§ ENTRIES PROVIDED:
Exopolysaccharide biosynthesis - Pseudomonas azotoformans
KEGG pathway pazo00543
Organism: Pseudomonas azotoformans (Prokaryotes > Bacteria > other Gammaproteobacteria > Pseudomonas)
Class: Metabolism > Glycan biosynthesis and metabolism

[Genes]
AYR47_19490: colanic acid biosynthesis glycosyltransferase WcaI [K03208]
AYR47_19470: acetyltransferase [K03818; EC 2.3.1.-]
AYR47_12225: glycosyl transferase [K19290; EC 2.4.1.33]
AYR47_12220: hemolysin
AYR47_08670: cellulose acetylase [K19294]
AYR47_12190: poly(beta-D-mannuronate) O-acetylase [K19294]
AYR47_08675: cell division protein FtsQ [K19295]
AYR47_12185: alginate O-acetyltransferase [K19295]
AYR47_08665: cell division protein FtsQ [K19296]
AYR47_12180: alginate O-acetyltransferase [K19296]
AYR47_12200: alginate O-acetyltransferase [K19293]
AYR47_17090: undecaprenyl-phosphate glucose phosphotransferase [K20997]
AYR47_17080: glycosyl transferase [K25205]
AYR47_17065: glycosyl transferase family 1 [K20999]
AYR47_17055: glycosyl transferase [K21001]
AYR47_17050: glycosyl transferase family 1 [K21002]
AYR47_07830: poly-beta-1,6 N-acetyl-D-glucosamine synthase [K11936; EC 2.4.1.-]
AYR47_07835: poly-beta-1,6-N-acetyl-D-glucosamine biosynthesis protein PgaD [K11937]
AYR47_08290: serine acetyltransferase [K00640; EC 2.3.1.30]
AYR47_29915: serine acetyltransferase [K00640; EC 2.3.1.30]
One subsystem of Gut microbiome atlas model msp_0417, a genome-scale metabolic model of unclassified Alistipes (metagenomic species pangenome msp_0417): 6 reactions.
The model file names no subsystems; reactions are grouped by the subsystem or pathway that their identifiers have in BiGG, VMH, KEGG or MetaCyc.

reaction | equation | compartment | EC | gene rule | PMID
Benzoyl phosphate phosphohydrolase | H2O + Benzoyl phosphate -> Phosphate + 2 H+ + Benzoate | cytosol | 3.6.1.7 | - | -
Nitrile aminohydrolase | 2 H2O + Cyanobenzene <-> NH3 + Benzoate | cytosol | 3.5.5.1 | - | -
4-Nitrophenyl phosphate phosphohydrolase | H2O + 4-Nitrophenyl phosphate -> Phosphate + H+ + PNP | cytosol | 3.1.3.1, 3.1.3.2, 3.1.3.41 | - | -
anthranilyl-CoA,NADH:oxygen oxidoreductase (de-aromatizing) | 2 NADH + O2 + 2 H+ + Anthranilyl-CoA -> H2O + 2 NAD + 2-Amino-5-oxo-cyclohex-1-enecarboxy-CoA | cytosol | 1.14.13.40 | - | -
anthranilyl-CoA,NADH:oxygen oxidoreductase (de-aromatizing) | 2 NADPH + O2 + 2 H+ + Anthranilyl-CoA -> H2O + 2 NADP + 2-Amino-5-oxo-cyclohex-1-enecarboxy-CoA | cytosol | 1.14.13.40 | - | -
Acylamide aminohydrolase | H2O + Benzamide -> NH3 + Benzoate | cytosol | 3.5.1.4 | - | -

Subsystem: Aminobenzoate degradation
Oxidative Phosphorylation in Lactobacillus malefermentans DSM 5705 KCTC 3548
Subsystem of EMBL GEMs Lactobacillus malefermentans DSM 5705 KCTC 3548, a genome-scale metabolic model of Lactobacillus malefermentans DSM 5705 KCTC 3548. It holds 9 reactions and 10 genes.
The model file names no subsystems; reactions are grouped by the subsystem or pathway that their identifiers have in BiGG, VMH, KEGG or MetaCyc.

1. Calcium transport via ABC system (CA2abc), EC 3.6.3.8
   ATP [cytosol] + H2O [cytosol] + Calcium [extracellular space] => ADP [cytosol] + Calcium [cytosol] + H+ [cytosol] + Phosphate [cytosol]
   Genes: WP_010620491.1

2. Cytochrome oxidase bo3 (ubiquinol-8: 4 protons) (periplasm) (CYTBO3_4pp)
   4 H+ [cytosol] + 0.5 O2 [cytosol] + Ubiquinol-8 [cytosol] => H2O [cytosol] + Ubiquinone-8 [cytosol] + 4 H+ [periplasm]

3. Dimethyl sulfoxide reductase (Demethylmenaquinol 8) (DMSOR2e)
   2-Demethylmenaquinol 8 [cytosol] + Dimethyl sulfoxide [extracellular space] => 2-Demethylmenaquinone 8 [cytosol] + Dimethyl sulfide [extracellular space] + H2O [extracellular space]

4. NADPH Quinone Reductase (Ubiquinone-8) (NADPHQR2)
   H+ + NADPH + Ubiquinone-8 => NADP+ + Ubiquinol-8  (cytosol)
   Genes: WP_010619252.1

5. NAD transhydrogenase (NADTRHD), EC 1.6.1.3
   NAD+ + NADPH => NADH + NADP+  (cytosol)
   Genes: WP_010619082.1 or (WP_010620190.1 and WP_056973797.1) or (WP_010620189.1 and WP_010620190.1 and WP_056973797.1)

6. Pyruvate oxidase (POX)
   H2O + Pyruvate + Ubiquinone-8 => Acetate + CO2 + Ubiquinol-8  (cytosol)
   Genes: WP_010618999.1

7. Tetrathionate Dehydrogenase Demethylmenaquinol 8 periplasm (TETDHpp2)
   2-Demethylmenaquinol 8 [cytosol] + Tetrathionate [periplasm] => 2-Demethylmenaquinone 8 [cytosol] + 2 H+ [periplasm] + 2 Thiosulfate [periplasm]

8. Thiosulfate Dehydrogenase Demethylmenaquinol 8  periplasm (TSULDHpp2)
   2-Demethylmenaquinol 8 [cytosol] + 2 H+ [periplasm] + Thiosulfate [periplasm] => 2-Demethylmenaquinone 8 [cytosol] + 2 H+ [cytosol] + Hydrogen sulfide [periplasm] + Sulfite [periplasm]

9. Thioredoxin reductase (NADPH) (TRDR), EC 1.8.1.9
   H+ + NADPH + Oxidized thioredoxin => NADP+ + Reduced thioredoxin  (cytosol)
   Genes: WP_010619443.1 or WP_010619976.1 or WP_010620569.1

Genes: WP_010620491.1, WP_010619252.1, WP_010619082.1, WP_010620190.1, WP_056973797.1, WP_010620189.1, WP_010618999.1, WP_010619443.1, WP_010619976.1, WP_010620569.1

§ AIM OF THE EXERCISE:
When a line in the records contains the string "Dehydrogenase", it counts; state how many lines count, with no other words.

§ ANSWER BELOW:
2